_Task prompt_: Your answer should be only the lines below from the one with "- HisI1, Phosphoribosyl-AMP" to the one with "- HisH, Imidazole", repeated exactly, ends included.

Excerpts from a dataset
..............................

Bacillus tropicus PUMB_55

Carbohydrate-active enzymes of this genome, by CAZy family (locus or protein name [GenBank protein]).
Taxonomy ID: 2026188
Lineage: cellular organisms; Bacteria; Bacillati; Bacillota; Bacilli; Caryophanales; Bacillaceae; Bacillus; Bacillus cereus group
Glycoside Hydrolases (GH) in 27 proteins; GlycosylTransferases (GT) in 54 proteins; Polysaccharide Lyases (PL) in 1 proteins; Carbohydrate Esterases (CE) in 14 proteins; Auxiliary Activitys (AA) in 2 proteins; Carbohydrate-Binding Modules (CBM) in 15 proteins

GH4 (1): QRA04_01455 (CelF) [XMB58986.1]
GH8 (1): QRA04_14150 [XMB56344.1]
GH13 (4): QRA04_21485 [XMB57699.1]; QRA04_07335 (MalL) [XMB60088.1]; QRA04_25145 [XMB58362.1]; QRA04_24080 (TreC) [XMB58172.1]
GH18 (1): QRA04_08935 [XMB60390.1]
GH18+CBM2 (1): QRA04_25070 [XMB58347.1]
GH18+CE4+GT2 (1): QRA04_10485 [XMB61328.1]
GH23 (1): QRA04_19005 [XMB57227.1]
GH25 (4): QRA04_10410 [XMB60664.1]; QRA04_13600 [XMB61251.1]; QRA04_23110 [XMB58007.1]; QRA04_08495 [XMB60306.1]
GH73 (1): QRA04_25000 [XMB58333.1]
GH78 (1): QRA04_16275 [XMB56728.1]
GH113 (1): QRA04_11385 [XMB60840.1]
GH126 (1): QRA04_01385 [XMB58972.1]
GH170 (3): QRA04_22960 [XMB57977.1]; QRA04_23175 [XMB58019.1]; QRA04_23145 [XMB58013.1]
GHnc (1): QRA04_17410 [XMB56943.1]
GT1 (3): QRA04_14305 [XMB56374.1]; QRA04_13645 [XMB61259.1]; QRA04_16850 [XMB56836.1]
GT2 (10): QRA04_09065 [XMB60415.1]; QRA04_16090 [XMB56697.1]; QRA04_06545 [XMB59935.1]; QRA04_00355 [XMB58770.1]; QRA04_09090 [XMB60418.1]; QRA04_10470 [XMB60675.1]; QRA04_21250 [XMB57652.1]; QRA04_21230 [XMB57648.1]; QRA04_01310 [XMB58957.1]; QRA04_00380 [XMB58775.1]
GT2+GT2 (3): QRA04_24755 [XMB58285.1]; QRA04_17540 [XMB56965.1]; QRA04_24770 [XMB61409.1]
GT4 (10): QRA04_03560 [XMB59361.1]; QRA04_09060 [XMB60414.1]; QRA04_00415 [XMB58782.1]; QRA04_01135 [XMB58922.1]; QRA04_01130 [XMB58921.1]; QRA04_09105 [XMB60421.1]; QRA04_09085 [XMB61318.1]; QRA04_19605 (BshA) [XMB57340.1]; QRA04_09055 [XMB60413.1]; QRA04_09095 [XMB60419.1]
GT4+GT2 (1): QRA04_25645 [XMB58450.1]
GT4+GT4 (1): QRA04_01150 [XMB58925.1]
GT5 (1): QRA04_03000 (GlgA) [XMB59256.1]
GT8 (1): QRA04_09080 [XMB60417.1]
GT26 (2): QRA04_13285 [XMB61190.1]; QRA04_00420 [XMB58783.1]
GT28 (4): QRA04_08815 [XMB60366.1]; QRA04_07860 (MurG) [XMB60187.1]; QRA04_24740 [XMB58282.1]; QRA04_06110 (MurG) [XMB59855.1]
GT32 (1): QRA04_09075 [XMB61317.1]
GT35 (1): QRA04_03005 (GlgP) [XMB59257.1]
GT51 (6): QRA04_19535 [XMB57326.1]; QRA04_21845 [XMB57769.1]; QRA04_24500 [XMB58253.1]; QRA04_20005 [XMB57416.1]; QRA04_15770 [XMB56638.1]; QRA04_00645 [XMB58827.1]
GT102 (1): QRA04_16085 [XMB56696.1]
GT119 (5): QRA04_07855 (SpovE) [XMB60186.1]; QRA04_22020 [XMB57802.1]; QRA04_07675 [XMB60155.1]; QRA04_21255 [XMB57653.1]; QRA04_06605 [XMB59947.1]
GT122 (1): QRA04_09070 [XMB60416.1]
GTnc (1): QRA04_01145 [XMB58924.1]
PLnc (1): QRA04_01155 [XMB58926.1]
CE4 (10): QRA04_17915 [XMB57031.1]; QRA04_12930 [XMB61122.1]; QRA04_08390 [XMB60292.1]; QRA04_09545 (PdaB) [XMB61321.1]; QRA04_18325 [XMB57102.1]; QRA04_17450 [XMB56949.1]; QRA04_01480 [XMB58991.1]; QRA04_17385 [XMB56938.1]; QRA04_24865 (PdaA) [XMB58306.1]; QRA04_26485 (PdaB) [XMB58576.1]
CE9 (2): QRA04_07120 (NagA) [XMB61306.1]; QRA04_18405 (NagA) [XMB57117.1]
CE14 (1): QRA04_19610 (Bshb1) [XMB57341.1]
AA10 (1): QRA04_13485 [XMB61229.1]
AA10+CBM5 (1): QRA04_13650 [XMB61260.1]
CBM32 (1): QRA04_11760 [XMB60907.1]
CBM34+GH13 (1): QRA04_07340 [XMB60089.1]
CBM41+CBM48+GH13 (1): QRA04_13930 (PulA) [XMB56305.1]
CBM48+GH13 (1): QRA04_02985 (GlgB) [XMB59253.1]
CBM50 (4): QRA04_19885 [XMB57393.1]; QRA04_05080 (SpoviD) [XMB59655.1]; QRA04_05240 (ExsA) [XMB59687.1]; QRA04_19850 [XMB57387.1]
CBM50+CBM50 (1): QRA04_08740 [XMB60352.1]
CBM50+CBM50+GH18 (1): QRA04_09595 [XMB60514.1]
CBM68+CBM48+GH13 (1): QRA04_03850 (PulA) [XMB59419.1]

..............................

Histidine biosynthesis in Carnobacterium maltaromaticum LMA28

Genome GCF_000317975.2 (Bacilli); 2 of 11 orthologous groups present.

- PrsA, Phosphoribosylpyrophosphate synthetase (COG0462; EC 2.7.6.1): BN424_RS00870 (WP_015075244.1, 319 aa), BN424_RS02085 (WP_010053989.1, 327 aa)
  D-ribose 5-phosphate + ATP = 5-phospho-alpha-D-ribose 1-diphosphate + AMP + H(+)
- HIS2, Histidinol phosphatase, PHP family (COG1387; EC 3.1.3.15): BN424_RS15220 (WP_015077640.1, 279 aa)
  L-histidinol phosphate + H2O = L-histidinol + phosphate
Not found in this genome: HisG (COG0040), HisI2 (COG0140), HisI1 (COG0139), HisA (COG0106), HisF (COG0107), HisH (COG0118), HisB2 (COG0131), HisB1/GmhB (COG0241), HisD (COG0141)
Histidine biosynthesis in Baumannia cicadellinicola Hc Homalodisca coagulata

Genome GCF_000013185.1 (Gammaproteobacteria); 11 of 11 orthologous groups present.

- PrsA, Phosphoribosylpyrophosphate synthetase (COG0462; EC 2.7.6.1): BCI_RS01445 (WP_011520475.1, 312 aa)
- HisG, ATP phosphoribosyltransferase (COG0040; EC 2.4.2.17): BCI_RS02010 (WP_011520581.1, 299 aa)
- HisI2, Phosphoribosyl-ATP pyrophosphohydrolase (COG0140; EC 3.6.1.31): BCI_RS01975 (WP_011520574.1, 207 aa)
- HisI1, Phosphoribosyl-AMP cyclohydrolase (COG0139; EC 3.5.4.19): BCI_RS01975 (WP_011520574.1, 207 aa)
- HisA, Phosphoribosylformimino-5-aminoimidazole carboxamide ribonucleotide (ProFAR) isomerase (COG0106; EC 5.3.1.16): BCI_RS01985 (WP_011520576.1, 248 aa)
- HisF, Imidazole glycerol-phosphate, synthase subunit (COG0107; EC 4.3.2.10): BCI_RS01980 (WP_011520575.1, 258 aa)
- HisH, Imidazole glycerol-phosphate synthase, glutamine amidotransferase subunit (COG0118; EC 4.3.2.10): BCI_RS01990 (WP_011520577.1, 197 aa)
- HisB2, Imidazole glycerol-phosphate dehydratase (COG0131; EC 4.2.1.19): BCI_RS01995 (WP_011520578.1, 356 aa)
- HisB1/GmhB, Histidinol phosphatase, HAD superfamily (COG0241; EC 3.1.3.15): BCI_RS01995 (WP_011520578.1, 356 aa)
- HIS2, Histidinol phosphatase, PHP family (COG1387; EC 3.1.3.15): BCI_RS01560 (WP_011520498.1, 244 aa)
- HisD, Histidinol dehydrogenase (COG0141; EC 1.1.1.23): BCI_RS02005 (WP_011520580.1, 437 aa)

..............................

_Reply_:
- HisI1, Phosphoribosyl-AMP cyclohydrolase (COG0139; EC 3.5.4.19): BCI_RS01975 (WP_011520574.1, 207 aa)
- HisA, Phosphoribosylformimino-5-aminoimidazole carboxamide ribonucleotide (ProFAR) isomerase (COG0106; EC 5.3.1.16): BCI_RS01985 (WP_011520576.1, 248 aa)
- HisF, Imidazole glycerol-phosphate, synthase subunit (COG0107; EC 4.3.2.10): BCI_RS01980 (WP_011520575.1, 258 aa)
- HisH, Imidazole glycerol-phosphate synthase, glutamine amidotransferase subunit (COG0118; EC 4.3.2.10): BCI_RS01990 (WP_011520577.1, 197 aa)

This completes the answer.